Notities bij: Judocus Hacx

Jules Pollet, bijdragen tot de geschiedenis van Aartrijke 898-1740, eigen uitgave, p. 122-126:
-Bijna een eeuw lang van 1619 tot 1718 waren Joos Hacx en zijn zoon Cornelis kosters te Aartrijke. Tevens was hij ook parochieschrijver en amman.
-Daarbij beschikte hij ook over een woning die op kosten van de parochie werd onderhouden.
-Joos Hacx kreeg zijn vaste benoeming: hij werd erfachtig koster, door collatiebrief van bisschop D. Christofori van 14 oktober 1626.
-Zo wordt op 1 augustus 1630 tussen Joos Hacx enerzijds en pastoor, hoofdman en notabele parochianen anderzijds, voor een termijn van drie jaar, een kontrakt gesloten, waarbij Joos Hacx, met ingang van 1 augustus 1630 op zich neemt de kosterij te bedienen, alle schrijfwerk te doen voor de parochie en "thouden behoorlicke schole". Maar zijn termijn doet hij niet uit. Er was iets gebeurd: "een groot leetwesen, eenen manslach, ghedaen tzijnder defentie". Joos Hacx had Cornelis Baert vermoord! Maar "van tselve ongheluck" bekwam hij "behoorlick remis en gratie van zijn Conincklijcke Majesteijt".
-tijdens het proces noteerde men: zou het schandaal verwekken iemand als Joos Hacx een kerkelijke bediening te laten bekleden "die publijckelijck jactiteert ende niet en schaempt hem zelven te segghen te wesen een kijndt van een pastoor ende geprofesten mueninck". Vanaf 1 augustus 1639 bekleedde Joos Hacx weer de kosterij en zou dit blijven doen tot hij in 1666 opgevolgd werd door zijn zoon Cornelis.
-Tevens bleef Joos Hacx parochieschrijver. Hij was ook amman tot 1640 en opnieuw van 1655 tot 1652.
-Bij zijn dekanaal bezoek in 1639 en 1640 noteert deken Walter Smidts dat koster Joos Hacx herberg hield en brouwde. In 1644 vermeldt Willem Van Houcke dat koster Joos Hacx zich teveel bezighoudt met koopmansbezigheden en wereldse negotie.
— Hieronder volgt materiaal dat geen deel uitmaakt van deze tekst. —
[Genes]
- PIK3CB (102880320): phosphatidylinositol 4,5-bisphosphate 3-kinase catalytic subunit beta isoform [K00922; EC 2.7.1.153]
- PIK3CA (102889227): phosphatidylinositol 4,5-bisphosphate 3-kinase catalytic subunit alpha isoform [K00922; EC 2.7.1.153]
- PIK3CD (102889576): LOW QUALITY PROTEIN: phosphatidylinositol 4,5-bisphosphate 3-kinase catalytic subunit delta isoform [K00922; EC 2.7.1.153]
- PLCG1 (102896228): 1-phosphatidylinositol 4,5-bisphosphate phosphodiesterase gamma-1 isoform X1 [K01116; EC 3.1.4.11]
- 102887729: cathepsin G [K01319; EC 3.4.21.20]
- 102891138: cathepsin G-like [K01319; EC 3.4.21.20]
- ELANE (102888696): neutrophil elastase [K01327; EC 3.4.21.37]
- NFKB1 (102880692): nuclear factor NF-kappa-B p105 subunit isoform X1 [K02580]
- PIK3R1 (102879163): phosphatidylinositol 3-kinase regulatory subunit alpha isoform X1 [K02649]
- PIK3R2 (102879453): phosphatidylinositol 3-kinase regulatory subunit beta [K02649]
- 102891637: phosphoinositide-3-kinase regulatory subunit alpha/beta/delta [K02649]
- PRKCA (102887078): protein kinase C alpha type [K02677; EC 2.7.11.13]
- VWF (102891539): LOW QUALITY PROTEIN: von Willebrand factor [K03900]
- FGA (102887687): fibrinogen alpha chain [K03903]
- FGB (102887435): fibrinogen beta chain [K03904]
- FGG (102887937): fibrinogen gamma chain isoform X1 [K03905]
- C3 (102882350): complement C3 [K03990]
- C5 (102894162): complement C5 [K03994]
- C5AR1 (102879583): C5a anaphylatoxin chemotactic receptor 1 [K04010]
- 102890927: complement component (3b/4b) receptor 1 [K04011]
- 102889863: formyl peptide receptor-like [K04173]
- 102893947: formyl peptide receptor-like [K04173]
- 107196487: formyl peptide receptor-like [K04173]
- RAF1 (102893439): RAF proto-oncogene serine/threonine-protein kinase isoform X1 [K04366; EC 2.7.11.1]
- MAP2K1 (102897122): dual specificity mitogen-activated protein kinase kinase 1 isoform X1 [K04368; EC 2.7.12.2]
- MAP2K2 (102879034): dual specificity mitogen-activated protein kinase kinase 2 [K04369; EC 2.7.12.2]
- MAPK3 (102885749): mitogen-activated protein kinase 3 [K04371; EC 2.7.11.24]
- MAPK1 (102895390): mitogen-activated protein kinase 1 [K04371; EC 2.7.11.24]
- RAC1 (102897644): ras-related C3 botulinum toxin substrate 1 isoform X1 [K04392]
- 102887403: uncharacterized protein LOC102887403 [K04394; EC 3.4.22.57, 3.4.22.64]
- 102895641: LOW QUALITY PROTEIN: caspase-13-like [K04394; EC 3.4.22.57, 3.4.22.64]
- MAP3K7 (102882452): mitogen-activated protein kinase kinase kinase 7 isoform X1 [K04427; EC 2.7.11.25]
- MAPK13 (102877720): mitogen-activated protein kinase 13 [K04441; EC 2.7.11.24]
- MAPK11 (102888602): mitogen-activated protein kinase 11 isoform X1 [K04441; EC 2.7.11.24]
- MAPK12 (102888845): mitogen-activated protein kinase 12 isoform X1 [K04441; EC 2.7.11.24]
- MAPK14 (102895900): mitogen-activated protein kinase 14 isoform X1 [K04441; EC 2.7.11.24]
- AKT3 (102879337): RAC-gamma serine/threonine-protein kinase isoform X1 [K04456; EC 2.7.11.1]
- AKT1 (102885144): RAC-alpha serine/threonine-protein kinase isoform X1 [K04456; EC 2.7.11.1]
- AKT2 (102898305): LOW QUALITY PROTEIN: RAC-beta serine/threonine-protein kinase [K04456; EC 2.7.11.1]
- RELA (102878395): transcription factor p65 [K04735]
- CLCN3 (102887978): chloride channel 3/4/5 [K05012]
- CLCN5 (102890242): chloride channel 3/4/5 [K05012]
- CLCN4 (102898234): chloride channel 3/4/5 [K05012]
- TLR7 (102894711): toll-like receptor 7 precursor [K05404]
- ACTG1 (102884158): actin, cytoplasmic 2 [K05692]
- ACTB (102884469): actin, cytoplasmic 1 [K05692]
- SRC (102891249): proto-oncogene tyrosine-protein kinase Src [K05704; EC 2.7.10.2]
- ITGAL (102879417): integrin alpha-L isoform X1 [K05718]
- SYK (102888426): tyrosine-protein kinase SYK isoform X1 [K05855; EC 2.7.10.2]
- PLCB3 (102879238): 1-phosphatidylinositol 4,5-bisphosphate phosphodiesterase beta-3 [K05858; EC 3.1.4.11]
- PLCB4 (102885207): 1-phosphatidylinositol 4,5-bisphosphate phosphodiesterase beta-4 isoform X1 [K05858; EC 3.1.4.11]
- PLCB1 (102885781): 1-phosphatidylinositol 4,5-bisphosphate phosphodiesterase beta-1 [K05858; EC 3.1.4.11]
- PLCB2 (102885953): 1-phosphatidylinositol 4,5-bisphosphate phosphodiesterase beta-2 [K05858; EC 3.1.4.11]
- PLCG2 (102883128): 1-phosphatidylinositol 4,5-bisphosphate phosphodiesterase gamma-2 [K05859; EC 3.1.4.11]
- VDAC1 (102887036): voltage-dependent anion-selective channel protein 1 [K05862]
- SLC25A4 (102878001): ADP/ATP translocase 1 [K05863]
- 102885895: solute carrier family 25 (mitochondrial adenine nucleotide translocator), member 4/5/6/31 [K05863]
- SLC25A6 (102896364): ADP/ATP translocase 3 [K05863]
- SLC25A5 (102896575): ADP/ATP translocase 2 [K05863]
- SLC25A31 (102897294): ADP/ATP translocase 4 [K05863]
- HDAC2 (102878536): histone deacetylase 2 [K06067; EC 3.5.1.98]
- HDAC1 (102890938): histone deacetylase 1 [K06067; EC 3.5.1.98]
- GP1BA (102891884): platelet glycoprotein Ib alpha chain [K06261]
- ITGAM (102889241): integrin alpha-M [K06461]
- 102893884: low affinity immunoglobulin gamma Fc receptor III [K06463]
- ITGB2 (102896231): integrin beta-2 [K06464]
- 102879478: low affinity immunoglobulin gamma Fc receptor II-a [K06472]
- ITGA2B (102883900): integrin alpha-IIb [K06476]
- ITGB3 (102881894): integrin beta-3 [K06493]
- SELP (102893317): LOW QUALITY PROTEIN: P-selectin [K06496]
- FCGR1A (102889680): high affinity immunoglobulin gamma Fc receptor I [K06498]
- SELPLG (102889855): selectin P ligand [K06544]
- 102892050: immunoglobulin heavy chain [K06856]
- MTOR (102885092): serine/threonine-protein kinase mTOR [K07203; EC 2.7.11.1]
- RAC2 (102885507): ras-related C3 botulinum toxin substrate 2 [K07860]
- 102885155: cytochrome b-245 light chain [K08009]
- NCF2 (102890554): neutrophil cytosol factor 2 [K08010]
- NCF1 (102886343): neutrophil cytosol factor 1 [K08011]
- NCF4 (102897443): neutrophil cytosolic factor 4 [K08012]
- ATG7 (102891070): ubiquitin-like modifier-activating enzyme ATG7 [K08337]
- PPIF (102895596): peptidyl-prolyl cis-trans isomerase F, mitochondrial [K09565; EC 5.2.1.8]
- AQP9 (102895958): aquaporin-9 [K09877]
- CLEC7A (102898899): C-type lectin domain family 7 member A [K10074]
- TLR2 (102893057): toll-like receptor 2 precursor [K10159]
- TLR4 (102897365): toll-like receptor 4 precursor [K10160]
- TLR8 (102894450): toll-like receptor 8 precursor [K10170]
- MPO (102883356): myeloperoxidase [K10789; EC 1.11.2.2]
- HMGB1 (102882684): high mobility group protein B1 [K10802]
- 102878011: histone H2A type 2-C [K11251]
- 102878774: histone H2A type 1-A [K11251]
- 102878839: histone H2A.Z isoform X1 [K11251]
- 102880043: core histone macro-H2A.1 isoform X3 [K11251]
- 102882728: histone H2A-Bbd type 2/3 [K11251]
- 102883727: histone H2A.J [K11251]
- 102884335: histone H2A-Bbd type 1 [K11251]
- 102887943: histone H2A-Bbd type 2/3 [K11251]
- 102888939: histone H2A type 1-H-like [K11251]
- 102890692: histone H2A type 1-H-like [K11251]
- 102890931: histone H2A type 1-H-like [K11251]
- 102891174: histone H2A type 1 [K11251]
- 102892389: histone H2A type 1 isoform X1 [K11251]
- 102893172: core histone macro-H2A.2 [K11251]
- 102893497: histone H2AX [K11251]
- 102894857: histone H2A type 1-like [K11251]
- 102895367: histone H2A type 2-C-like [K11251]
- 102895873: histone H2A type 1 [K11251]
- 102897868: histone H2A type 1-like [K11251]
- 102898032: histone H2A-Bbd type 1 [K11251]
- 102898604: histone H2A type 2-A [K11251]
- 102877761: histone H2B type 2-E [K11252]
- 102878025: histone H2B type 1-N [K11252]
- 102878255: histone H2B type 2-E [K11252]
- 102878268: histone H2B type 1-A [K11252]
- 102878513: histone H2B type 1-A [K11252]
- 102882522: late histone H2B.L4 [K11252]
- 102885003: histone H2B subacrosomal variant [K11252]
- 102887365: histone H2B [K11252]
- 102887617: histone H2B-like [K11252]
- 102890194: histone H2B type 1 [K11252]
- 102890451: histone H2B type 1-A [K11252]
- 102891412: histone H2B type 1-K [K11252]
- 102891651: histone H2B type 1-N [K11252]
- 102893204: histone H2B type 1-N [K11252]
- 102893460: histone H2B type 1-K [K11252]
- 102894604: histone H2B type 1 [K11252]
- 102895110: histone H2B type 1 [K11252]
- 102896132: histone H2B type 1 [K11252]
- 102896386: histone H2B type 1 [K11252]
- 102897384: histone H2B type 1-M isoform X1 [K11252]
- 102898359: histone H2B type 2-F [K11252]
- 102898531: histone H2B.3 [K11252]
- 102898859: histone H2B type 2-E [K11252]
- 107196478: LOW QUALITY PROTEIN: histone H2B type 1-L [K11252]
- 112471018: LOW QUALITY PROTEIN: histone H2B-like [K11252]
- 112473206: histone H2B-like [K11252]
- 102888943: histone H3.3-like [K11253]
- 102889188: uncharacterized protein LOC102889188 [K11253]
- 102889931: histone H3 isoform X1 [K11253]
- 102892980: histone H3.1-like [K11253]
- 102894694: histone H3.3 [K11253]
- 102897761: histone H3.3 [K11253]
- H3-4 (102898795): histone H3.1 [K11253]
- 112481721: LOW QUALITY PROTEIN: histone H3.3 [K11253]
- 112486141: histone H3-like [K11253]
- 102879792: histone H4 [K11254]
- 102885928: LOW QUALITY PROTEIN: histone H4 [K11254]
- 102890691: histone H4 [K11254]
- 102892963: histone H4 [K11254]
- 102894349: histone H4 [K11254]
- 102897136: histone H4 [K11254]
- 102898108: histone H4 [K11254]
- HAT1 (102881926): histone acetyltransferase type B catalytic subunit isoform X2 [K11303; EC 2.3.1.48]
- HDAC3 (102898225): histone deacetylase 3 [K11404; EC 3.5.1.98]
- HDAC8 (102892497): histone deacetylase 8 isoform X1 [K11405; EC 3.5.1.98]
- HDAC4 (102884149): histone deacetylase 4 [K11406; EC 3.5.1.98]
- HDAC5 (102887744): histone deacetylase 5 isoform X1 [K11406; EC 3.5.1.98]
- HDAC6 (102887872): histone deacetylase 6 [K11407; EC 3.5.1.98]
- HDAC7 (102895165): histone deacetylase 7 [K11408; EC 3.5.1.98]
- HDAC9 (102891844): histone deacetylase 9 isoform X2 [K11409; EC 3.5.1.98]
- HDAC11 (102888187): histone deacetylase 11 isoform X1 [K11418; EC 3.5.1.98]
- VDAC2 (102898192): voltage-dependent anion-selective channel protein 2 [K15040]
- VDAC3 (102892527): voltage-dependent anion-selective channel protein 3 isoform X1 [K15041]
- HDAC10 (102882415): histone deacetylase 10 isoform X2 [K18671; EC 3.5.1.98]
- PRKCB (102880663): protein kinase C beta type [K19662; EC 2.7.11.13]
- PRKCG (102888961): protein kinase C gamma type [K19663; EC 2.7.11.13]
- AGER (102896393): advanced glycosylation end product-specific receptor isoform X1 [K19722]
- GSDMD (102882398): gasdermin-D [K20917]
- CYBB (102887189): NADPH oxidase 2 [K21421; EC 1.-.-.-]
- PADI4 (102893662): protein-arginine deiminase type-4 [K24669; EC 3.5.3.15]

In opdracht van de bisschop moest de deken hem een stevige vermaning geven. Hiervan schijnt Joos Hacx zich niet veel te hebben aangetrokken. Na herberg te hebben gehouden, wordt hij molenaar op de "Platsemeulen". De kerkrekeningen van 1657, 1659 en 1661 vermelden de cijnspacht van 6 s. 8 gr. per jaar door Joos Hacx betaald voor 50 roeden lands oost op het "kerckestick daer zijn muelen up staet". ... Ook op de andere Aartrijkse molen, de Noordmolen, was hij molenaar.
-Joos Hacx stierf te Aartrijke op 17 oktober 1678. Zijn weduwe Jacoba Inghelbrecht overleed op 18 januari 1681. Zij schonk aan de kerk een grote hoeveelheid heidegronden.